**WHAT YOU NEED TO DO:** Of the lines in the data below, write out exactly those from the one holding "Organism: Mus musculus" through the one holding "- Kit (Kit proto-oncogene", both included.

**EXERCISE MATERIAL:**

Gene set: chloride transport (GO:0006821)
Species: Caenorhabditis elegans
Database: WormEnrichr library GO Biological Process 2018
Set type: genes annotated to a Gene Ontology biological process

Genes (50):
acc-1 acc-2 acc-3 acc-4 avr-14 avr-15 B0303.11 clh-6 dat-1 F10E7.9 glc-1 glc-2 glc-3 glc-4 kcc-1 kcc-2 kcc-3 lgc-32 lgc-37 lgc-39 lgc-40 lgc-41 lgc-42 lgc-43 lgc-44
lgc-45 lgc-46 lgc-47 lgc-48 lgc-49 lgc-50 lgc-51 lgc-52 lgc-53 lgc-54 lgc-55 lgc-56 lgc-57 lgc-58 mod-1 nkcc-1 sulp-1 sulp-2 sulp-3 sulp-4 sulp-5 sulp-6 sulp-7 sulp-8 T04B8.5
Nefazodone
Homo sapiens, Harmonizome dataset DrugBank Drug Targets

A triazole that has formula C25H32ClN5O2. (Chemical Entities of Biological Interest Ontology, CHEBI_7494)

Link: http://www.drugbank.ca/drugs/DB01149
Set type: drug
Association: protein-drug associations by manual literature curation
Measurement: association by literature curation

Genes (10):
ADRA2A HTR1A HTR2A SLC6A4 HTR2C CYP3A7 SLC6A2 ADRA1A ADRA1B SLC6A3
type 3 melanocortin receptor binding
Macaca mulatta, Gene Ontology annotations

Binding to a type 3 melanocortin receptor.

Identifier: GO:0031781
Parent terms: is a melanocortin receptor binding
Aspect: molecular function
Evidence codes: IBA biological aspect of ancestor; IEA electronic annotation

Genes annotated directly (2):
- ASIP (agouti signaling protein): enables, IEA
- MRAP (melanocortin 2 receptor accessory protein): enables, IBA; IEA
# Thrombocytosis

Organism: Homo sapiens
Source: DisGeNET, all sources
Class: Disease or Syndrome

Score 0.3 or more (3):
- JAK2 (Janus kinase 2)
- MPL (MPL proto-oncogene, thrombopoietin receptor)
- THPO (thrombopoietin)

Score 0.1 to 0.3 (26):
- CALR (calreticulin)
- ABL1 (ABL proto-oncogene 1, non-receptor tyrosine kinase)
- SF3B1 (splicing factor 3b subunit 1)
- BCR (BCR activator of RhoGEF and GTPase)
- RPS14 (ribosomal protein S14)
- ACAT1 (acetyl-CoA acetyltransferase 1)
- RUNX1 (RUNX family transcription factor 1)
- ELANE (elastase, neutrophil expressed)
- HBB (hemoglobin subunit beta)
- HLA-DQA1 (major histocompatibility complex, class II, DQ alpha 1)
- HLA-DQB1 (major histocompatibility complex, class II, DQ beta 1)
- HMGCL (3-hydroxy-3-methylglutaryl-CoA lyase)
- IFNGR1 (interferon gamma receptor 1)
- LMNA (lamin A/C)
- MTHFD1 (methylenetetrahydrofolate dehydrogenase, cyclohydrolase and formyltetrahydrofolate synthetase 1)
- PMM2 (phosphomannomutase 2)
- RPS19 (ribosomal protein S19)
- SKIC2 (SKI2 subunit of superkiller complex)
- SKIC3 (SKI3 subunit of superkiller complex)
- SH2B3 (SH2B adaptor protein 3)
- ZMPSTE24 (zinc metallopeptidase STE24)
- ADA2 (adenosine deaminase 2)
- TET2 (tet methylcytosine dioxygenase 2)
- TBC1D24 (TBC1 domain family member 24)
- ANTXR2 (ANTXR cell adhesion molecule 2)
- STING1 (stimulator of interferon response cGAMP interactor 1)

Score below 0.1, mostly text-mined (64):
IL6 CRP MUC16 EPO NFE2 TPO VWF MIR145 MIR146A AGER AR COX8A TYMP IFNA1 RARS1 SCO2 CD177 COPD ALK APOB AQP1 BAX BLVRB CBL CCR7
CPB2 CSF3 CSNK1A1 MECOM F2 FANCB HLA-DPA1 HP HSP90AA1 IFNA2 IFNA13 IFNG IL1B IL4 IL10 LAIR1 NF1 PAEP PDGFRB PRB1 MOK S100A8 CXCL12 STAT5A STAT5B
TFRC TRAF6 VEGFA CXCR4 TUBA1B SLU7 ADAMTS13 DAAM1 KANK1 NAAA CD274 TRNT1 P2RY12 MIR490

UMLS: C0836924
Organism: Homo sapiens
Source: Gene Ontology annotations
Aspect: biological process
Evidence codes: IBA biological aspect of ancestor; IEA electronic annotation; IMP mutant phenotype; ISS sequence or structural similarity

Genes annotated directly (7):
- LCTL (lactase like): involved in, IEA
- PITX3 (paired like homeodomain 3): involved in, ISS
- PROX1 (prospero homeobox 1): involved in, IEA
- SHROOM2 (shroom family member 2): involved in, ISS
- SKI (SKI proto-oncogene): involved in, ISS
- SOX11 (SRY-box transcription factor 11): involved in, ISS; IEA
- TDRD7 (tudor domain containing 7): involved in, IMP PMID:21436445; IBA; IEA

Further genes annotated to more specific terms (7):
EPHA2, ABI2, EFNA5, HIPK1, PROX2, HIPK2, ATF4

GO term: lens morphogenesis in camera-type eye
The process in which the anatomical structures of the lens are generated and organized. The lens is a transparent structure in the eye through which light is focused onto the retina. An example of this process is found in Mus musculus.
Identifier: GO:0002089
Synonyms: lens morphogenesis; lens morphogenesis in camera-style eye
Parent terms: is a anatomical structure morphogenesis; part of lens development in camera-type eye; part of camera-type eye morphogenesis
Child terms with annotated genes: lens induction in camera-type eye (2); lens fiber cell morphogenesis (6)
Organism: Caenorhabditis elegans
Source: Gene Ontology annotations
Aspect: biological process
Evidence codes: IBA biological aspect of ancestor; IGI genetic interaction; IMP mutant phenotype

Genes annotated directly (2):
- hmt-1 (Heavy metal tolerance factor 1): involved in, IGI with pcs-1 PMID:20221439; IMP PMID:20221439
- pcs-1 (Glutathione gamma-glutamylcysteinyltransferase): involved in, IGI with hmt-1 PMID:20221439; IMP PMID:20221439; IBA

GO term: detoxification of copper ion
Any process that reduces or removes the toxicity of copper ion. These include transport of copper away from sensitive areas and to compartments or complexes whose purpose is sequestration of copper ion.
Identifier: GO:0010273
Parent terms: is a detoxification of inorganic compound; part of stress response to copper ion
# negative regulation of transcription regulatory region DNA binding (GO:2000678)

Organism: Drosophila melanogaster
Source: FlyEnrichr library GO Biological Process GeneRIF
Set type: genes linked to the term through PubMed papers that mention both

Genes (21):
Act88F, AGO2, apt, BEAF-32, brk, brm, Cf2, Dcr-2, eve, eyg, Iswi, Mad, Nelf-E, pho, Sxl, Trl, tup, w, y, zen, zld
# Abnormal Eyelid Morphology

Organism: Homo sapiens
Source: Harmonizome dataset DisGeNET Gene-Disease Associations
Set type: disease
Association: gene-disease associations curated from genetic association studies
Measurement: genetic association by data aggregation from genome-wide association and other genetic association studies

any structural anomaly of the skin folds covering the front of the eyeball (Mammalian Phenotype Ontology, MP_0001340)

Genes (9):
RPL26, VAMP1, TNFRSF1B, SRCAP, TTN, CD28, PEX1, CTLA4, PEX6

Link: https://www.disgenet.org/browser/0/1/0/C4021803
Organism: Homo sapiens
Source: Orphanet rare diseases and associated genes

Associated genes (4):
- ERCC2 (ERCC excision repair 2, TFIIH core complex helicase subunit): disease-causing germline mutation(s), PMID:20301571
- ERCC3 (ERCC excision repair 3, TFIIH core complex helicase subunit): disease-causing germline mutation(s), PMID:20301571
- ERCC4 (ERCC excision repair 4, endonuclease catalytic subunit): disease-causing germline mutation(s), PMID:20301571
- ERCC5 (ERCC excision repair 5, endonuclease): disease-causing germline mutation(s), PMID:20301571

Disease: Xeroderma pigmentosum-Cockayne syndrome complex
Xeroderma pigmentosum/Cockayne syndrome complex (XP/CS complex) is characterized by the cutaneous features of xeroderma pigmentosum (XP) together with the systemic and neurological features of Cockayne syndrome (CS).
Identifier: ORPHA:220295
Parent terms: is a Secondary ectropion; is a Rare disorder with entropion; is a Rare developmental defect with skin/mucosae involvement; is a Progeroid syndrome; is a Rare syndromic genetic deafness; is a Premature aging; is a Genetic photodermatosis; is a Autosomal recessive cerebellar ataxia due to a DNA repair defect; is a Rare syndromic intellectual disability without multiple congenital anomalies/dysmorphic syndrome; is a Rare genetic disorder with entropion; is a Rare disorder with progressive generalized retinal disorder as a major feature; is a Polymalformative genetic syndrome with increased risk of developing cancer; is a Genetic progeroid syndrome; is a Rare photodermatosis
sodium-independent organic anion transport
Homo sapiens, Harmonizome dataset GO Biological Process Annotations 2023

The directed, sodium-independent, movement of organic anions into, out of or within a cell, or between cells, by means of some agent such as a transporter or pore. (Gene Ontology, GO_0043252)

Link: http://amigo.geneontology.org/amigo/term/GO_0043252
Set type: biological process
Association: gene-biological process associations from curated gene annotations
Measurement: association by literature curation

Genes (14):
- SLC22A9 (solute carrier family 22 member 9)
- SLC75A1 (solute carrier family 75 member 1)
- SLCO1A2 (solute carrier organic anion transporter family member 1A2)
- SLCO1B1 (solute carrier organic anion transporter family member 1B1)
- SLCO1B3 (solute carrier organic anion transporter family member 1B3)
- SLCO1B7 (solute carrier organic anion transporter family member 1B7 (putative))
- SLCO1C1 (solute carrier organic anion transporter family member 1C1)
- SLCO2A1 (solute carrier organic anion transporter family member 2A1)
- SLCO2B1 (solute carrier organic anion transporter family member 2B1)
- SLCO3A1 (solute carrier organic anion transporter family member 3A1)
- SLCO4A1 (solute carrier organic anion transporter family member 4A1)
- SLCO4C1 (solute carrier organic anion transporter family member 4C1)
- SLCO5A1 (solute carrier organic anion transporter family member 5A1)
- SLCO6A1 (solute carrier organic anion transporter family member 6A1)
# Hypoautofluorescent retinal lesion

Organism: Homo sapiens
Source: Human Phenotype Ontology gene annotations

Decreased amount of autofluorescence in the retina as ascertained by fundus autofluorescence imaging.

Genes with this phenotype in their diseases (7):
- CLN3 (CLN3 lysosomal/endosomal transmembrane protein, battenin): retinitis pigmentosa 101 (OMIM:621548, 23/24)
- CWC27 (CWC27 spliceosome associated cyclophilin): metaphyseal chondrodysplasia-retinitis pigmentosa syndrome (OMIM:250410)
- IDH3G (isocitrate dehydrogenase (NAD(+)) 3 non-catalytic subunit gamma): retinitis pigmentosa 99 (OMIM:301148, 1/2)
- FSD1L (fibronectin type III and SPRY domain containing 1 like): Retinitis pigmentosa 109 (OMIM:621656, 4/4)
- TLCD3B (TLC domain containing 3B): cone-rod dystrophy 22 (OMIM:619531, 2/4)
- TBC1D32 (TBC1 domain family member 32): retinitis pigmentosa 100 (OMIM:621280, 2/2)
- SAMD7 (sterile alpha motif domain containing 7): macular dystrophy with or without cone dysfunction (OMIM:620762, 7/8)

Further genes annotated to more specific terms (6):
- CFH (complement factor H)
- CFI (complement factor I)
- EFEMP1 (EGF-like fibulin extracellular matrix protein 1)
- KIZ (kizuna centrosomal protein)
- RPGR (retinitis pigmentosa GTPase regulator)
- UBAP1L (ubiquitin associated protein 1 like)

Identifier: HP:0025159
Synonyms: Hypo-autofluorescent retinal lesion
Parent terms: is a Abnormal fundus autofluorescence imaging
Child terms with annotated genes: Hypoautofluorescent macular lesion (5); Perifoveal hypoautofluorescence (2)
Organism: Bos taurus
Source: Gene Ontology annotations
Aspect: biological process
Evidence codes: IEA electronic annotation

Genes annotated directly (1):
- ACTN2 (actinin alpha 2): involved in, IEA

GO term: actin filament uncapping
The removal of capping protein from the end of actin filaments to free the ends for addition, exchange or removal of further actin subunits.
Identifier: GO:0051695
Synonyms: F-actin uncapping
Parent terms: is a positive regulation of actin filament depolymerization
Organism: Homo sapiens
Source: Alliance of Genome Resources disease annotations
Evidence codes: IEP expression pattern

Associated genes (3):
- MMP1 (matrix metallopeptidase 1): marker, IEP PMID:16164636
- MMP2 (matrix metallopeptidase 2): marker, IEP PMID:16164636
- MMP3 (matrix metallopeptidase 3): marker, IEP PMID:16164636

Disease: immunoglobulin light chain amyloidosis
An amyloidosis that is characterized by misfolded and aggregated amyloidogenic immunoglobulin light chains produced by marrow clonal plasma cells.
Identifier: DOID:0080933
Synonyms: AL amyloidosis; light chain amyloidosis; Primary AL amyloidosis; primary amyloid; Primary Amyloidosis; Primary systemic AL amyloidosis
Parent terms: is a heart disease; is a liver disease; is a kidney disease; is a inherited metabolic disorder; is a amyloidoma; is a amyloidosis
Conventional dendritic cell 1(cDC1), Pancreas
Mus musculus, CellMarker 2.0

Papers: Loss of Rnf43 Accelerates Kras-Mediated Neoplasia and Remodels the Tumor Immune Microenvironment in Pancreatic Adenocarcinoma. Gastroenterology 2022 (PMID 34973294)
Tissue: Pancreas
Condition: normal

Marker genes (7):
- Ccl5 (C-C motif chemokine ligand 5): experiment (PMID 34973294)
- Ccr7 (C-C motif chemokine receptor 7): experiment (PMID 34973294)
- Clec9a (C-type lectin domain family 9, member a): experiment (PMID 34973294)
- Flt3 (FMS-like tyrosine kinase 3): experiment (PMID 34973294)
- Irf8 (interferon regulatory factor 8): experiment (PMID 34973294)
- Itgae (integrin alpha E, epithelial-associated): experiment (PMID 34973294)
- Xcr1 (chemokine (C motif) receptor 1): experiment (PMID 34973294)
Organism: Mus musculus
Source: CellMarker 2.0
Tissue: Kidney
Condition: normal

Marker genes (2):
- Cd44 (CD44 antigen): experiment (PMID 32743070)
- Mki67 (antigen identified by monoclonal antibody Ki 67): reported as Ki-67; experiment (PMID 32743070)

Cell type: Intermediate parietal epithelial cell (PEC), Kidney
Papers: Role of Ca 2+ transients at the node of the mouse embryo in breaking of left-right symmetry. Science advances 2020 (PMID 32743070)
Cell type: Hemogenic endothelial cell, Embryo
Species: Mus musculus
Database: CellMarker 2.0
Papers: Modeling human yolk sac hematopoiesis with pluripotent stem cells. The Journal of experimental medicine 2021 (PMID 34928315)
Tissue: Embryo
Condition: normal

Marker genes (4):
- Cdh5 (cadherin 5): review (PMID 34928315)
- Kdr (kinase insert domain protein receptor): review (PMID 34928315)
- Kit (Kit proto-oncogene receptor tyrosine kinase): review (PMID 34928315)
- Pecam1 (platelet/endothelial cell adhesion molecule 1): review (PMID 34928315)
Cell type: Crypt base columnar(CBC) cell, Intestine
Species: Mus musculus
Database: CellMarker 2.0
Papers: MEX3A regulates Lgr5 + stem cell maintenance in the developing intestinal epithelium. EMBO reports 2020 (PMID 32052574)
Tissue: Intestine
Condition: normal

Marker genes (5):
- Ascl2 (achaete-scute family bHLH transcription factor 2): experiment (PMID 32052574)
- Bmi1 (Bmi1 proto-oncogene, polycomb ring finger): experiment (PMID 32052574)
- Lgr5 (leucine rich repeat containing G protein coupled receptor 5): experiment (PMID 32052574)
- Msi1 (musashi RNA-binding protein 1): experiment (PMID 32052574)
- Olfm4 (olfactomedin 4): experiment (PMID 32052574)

**RESULT BELOW:**
Organism: Mus musculus
Source: CellMarker 2.0
Tissue: Kidney
Condition: normal

Marker genes (2):
- Cd44 (CD44 antigen): experiment (PMID 32743070)
- Mki67 (antigen identified by monoclonal antibody Ki 67): reported as Ki-67; experiment (PMID 32743070)

Cell type: Intermediate parietal epithelial cell (PEC), Kidney
Papers: Role of Ca 2+ transients at the node of the mouse embryo in breaking of left-right symmetry. Science advances 2020 (PMID 32743070)
Cell type: Hemogenic endothelial cell, Embryo
Species: Mus musculus
Database: CellMarker 2.0
Papers: Modeling human yolk sac hematopoiesis with pluripotent stem cells. The Journal of experimental medicine 2021 (PMID 34928315)
Tissue: Embryo
Condition: normal

Marker genes (4):
- Cdh5 (cadherin 5): review (PMID 34928315)
- Kdr (kinase insert domain protein receptor): review (PMID 34928315)
- Kit (Kit proto-oncogene receptor tyrosine kinase): review (PMID 34928315)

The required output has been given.